Myth 1. An emotional lift equals regulation

Affirmations, inspirational quotes, and eloquent words can produce a temporary emotional high — but they provide no practical tool. Dr. Saulitis is direct: beautiful philosophy remains empty if there is no method that can actually be applied in real life. A person feels inspired, then returns to the same state shortly after, because nothing in the mechanics of their reactions has changed.

Myth 2. Subjective judgements carry objective weight

A frequent mistake is treating other people's assessments — "you've changed," "you're this or that" — as objective facts and reacting to them as real threats. This is a primary source of unnecessary emotional strain. Dr. Saulitis calls such pressure manipulation: a subjective judgement cannot claim objective status, and firing back at it with "objective ammunition" is pointless.
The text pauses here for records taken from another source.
AGORA2 Enterococcus faecalis SF19: Alanine and aspartate metabolism
Organism: Enterococcus faecalis SF19
6 reactions and 7 genes.

1. Alanine glyoxylate aminotransferase (irreversible), EC 2.6.1.44
   L-alanine + glyoxylate → Glycine + Pyruvate  (cytosol)
   Genes: UCW_RS16315 and UCW_RS16315

2. Alanine Racemase, EC 5.1.1.1
   L-alanine ⇌ D-alanine  (cytosol)
   Genes: 1158629.3.851.peg

3. D-alanine--D-alanine ligase (EC 6.3.2.4)
   2 D-alanine + ATP → ADP + D-Alanyl-D-alanine + H+ + phosphate  (cytosol)

4. Argininosuccinate Lyase, EC 4.3.2.1
   N(omega)-(L-Arginino)succinate ⇌ L-arginine + Fumarate  (cytosol)
   Genes: 1158629.3.2179_25.peg

5. L-Asparagine Amidohydrolase / Cyanoamino Acid Metabolism / Nitrogen Metabolism Ec:3.5.1.1 Ec:3.5.1.38
   L-asparagine + H2O → L-aspartate + Ammonium  (cytosol)
   Genes: 1158629.3.1153_15.peg

6. Aspartate Transaminase, EC 2.6.1.1
   2-Oxoglutarate + L-aspartate ⇌ L-glutamate + Oxaloacetate  (cytosol)
   Genes: 1158629.3.154.peg or 1158629.3.2189.peg or 1158629.3.891.peg

Genes: UCW_RS16315, 1158629.3.851.peg, 1158629.3.2179_25.peg, 1158629.3.154.peg, 1158629.3.2189.peg, 1158629.3.891.peg, 1158629.3.1153_15.peg
MIT1002_union_SEED_model (C-CoMP-STC/GEM-mit1002): Nitrotoluene degradation
Organism: Alteromonas macleodii
3 reactions and 2 genes.
The model file names no subsystems; reactions are grouped by the subsystem or pathway that their identifiers have in BiGG, VMH, KEGG or MetaCyc.

- 2 NADH + 2 H+ + Trinitrotoluene ⇌ H2O + 2 NAD + 4-Hydroxylamino-2,6-dinitrotoluene in the cytosol_0. rxn07807 (EC 1.-.-.-), encoded by MIT1002_01213 or MIT1002_03157.
- 2 NADPH + 2 H+ + Trinitrotoluene ⇌ H2O + 2 NADP + 4-Hydroxylamino-2,6-dinitrotoluene in the cytosol_0. rxn07804 (EC 1.-.-.-), encoded by MIT1002_01213 or MIT1002_03157.
- 2 NADH + 2 H+ + Trinitrotoluene ⇌ H2O + 2 NAD + 2-Hydroxylamino-4,6-dinitrotoluene in the cytosol_0. rxn07832 (EC 1.-.-.-), encoded by MIT1002_03157 or MIT1002_01213.
Threonine and Lysine Metabolism in Limosilactobacillus reuteri
Subsystem of Lreu_draft_1 (Lactobacillus_reuteri_MM41A_GEM), a genome-scale metabolic model of Limosilactobacillus reuteri. It holds 6 reactions and 6 genes.
The model file names no subsystems; reactions are grouped by the subsystem or pathway that their identifiers have in BiGG, VMH, KEGG or MetaCyc.

reaction | equation | compartment | EC | gene rule | PMID
Aspartate-semialdehyde dehydrogenase | L-Aspartate 4-semialdehyde + NADP+ + Phosphate ⇌ 4-Phospho-L-aspartate + H+ + NADPH | cytosol | 1.2.1.11 | MBLCLPDI_00700 | -
Aspartate kinase | L-Aspartate + ATP ⇌ 4-Phospho-L-aspartate + ADP | cytosol | 2.7.2.4 | MBLCLPDI_00693 | -
Diaminopimelate decarboxylase | Meso-2,6-Diaminoheptanedioate + H+ → CO2 + L-Lysine | cytosol | 4.1.1.20 | MBLCLPDI_00694 | -
Dihydrodipicolinate synthase | L-Aspartate 4-semialdehyde + Pyruvate → 2,3-Dihydrodipicolinate + 2 H2O + H+ | cytosol | - | MBLCLPDI_00697 | -
Dihydrodipicolinate reductase (NADPH) | 2,3-Dihydrodipicolinate + H+ + NADPH → NADP+ + 2,3,4,5-Tetrahydrodipicolinate | cytosol | 1.3.1.26 | MBLCLPDI_00698 | -
Threonine aldolase | L-Threonine ⇌ Acetaldehyde + Glycine | cytosol | 4.1.2.48, 4.1.2.5 | MBLCLPDI_00504 | -
Carbon fixation in photosynthetic organisms in Clostridium sp. CAG:354_28_25
Subsystem of 1896989.0 (lanl/friendlyNets), a genome-scale metabolic model of Clostridium sp. CAG:354_28_25. It holds 3 reactions and 3 genes.
The model file names no subsystems; reactions are grouped by the subsystem or pathway that their identifiers have in BiGG, VMH, KEGG or MetaCyc.

reaction | equation | compartment | EC | gene rule | PMID
Sedoheptulose 1,7-bisphosphate D-glyceraldehyde-3-phosphate-lyase | Sedoheptulose 1,7-bisphosphate <-> D-Erythrose4-phosphate + Glycerone-phosphate | cytosol | 4.1.2.-, 4.1.2.13 | OKZ60189.1 | -
D-Fructose 6-phosphate:D-glyceraldehyde-3-phosphate glycolaldehyde transferase | D-fructose-6-phosphate + Glyceraldehyde3-phosphate <-> D-Xylulose5-phosphate + D-Erythrose4-phosphate | cytosol | 2.2.1.1 | OKZ60336.1 or OKZ60335.1 | -
D-fructose-6-phosphate D-erythrose-4-phosphate-lyase (adding phosphate, acetyl-phosphate-forming) | 6-O-phosphonato-beta-D-fructofuranose + Phosphate -> H2O + Acetylphosphate + D-Erythrose4-phosphate | cytosol | 4.1.2.22 | - | -

Genes: OKZ60189.1, OKZ60336.1, OKZ60335.1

The practical mistake: skipping the inner dialogue

The key step people miss is learning to notice the inner dialogue before it hijacks their reaction. The doctor compares an uncontrolled inner voice to a "radio transmitter in the brain": it runs in the background, broadcasting evaluations and accusations, and the person reacts to them without even recognising the source. The starting point must be here — learning to mark which judgements are objective and which are subjective.

What actually helps

When the inner dialogue cannot be quieted on one's own, Dr. Saulitis describes a sequence: first, physical state and rest (fatigue and recovery directly affect reactivity), and only if that is insufficient — consulting a specialist, with possible medication support. The order matters: jumping straight to medication without first working on awareness is itself a common mistake.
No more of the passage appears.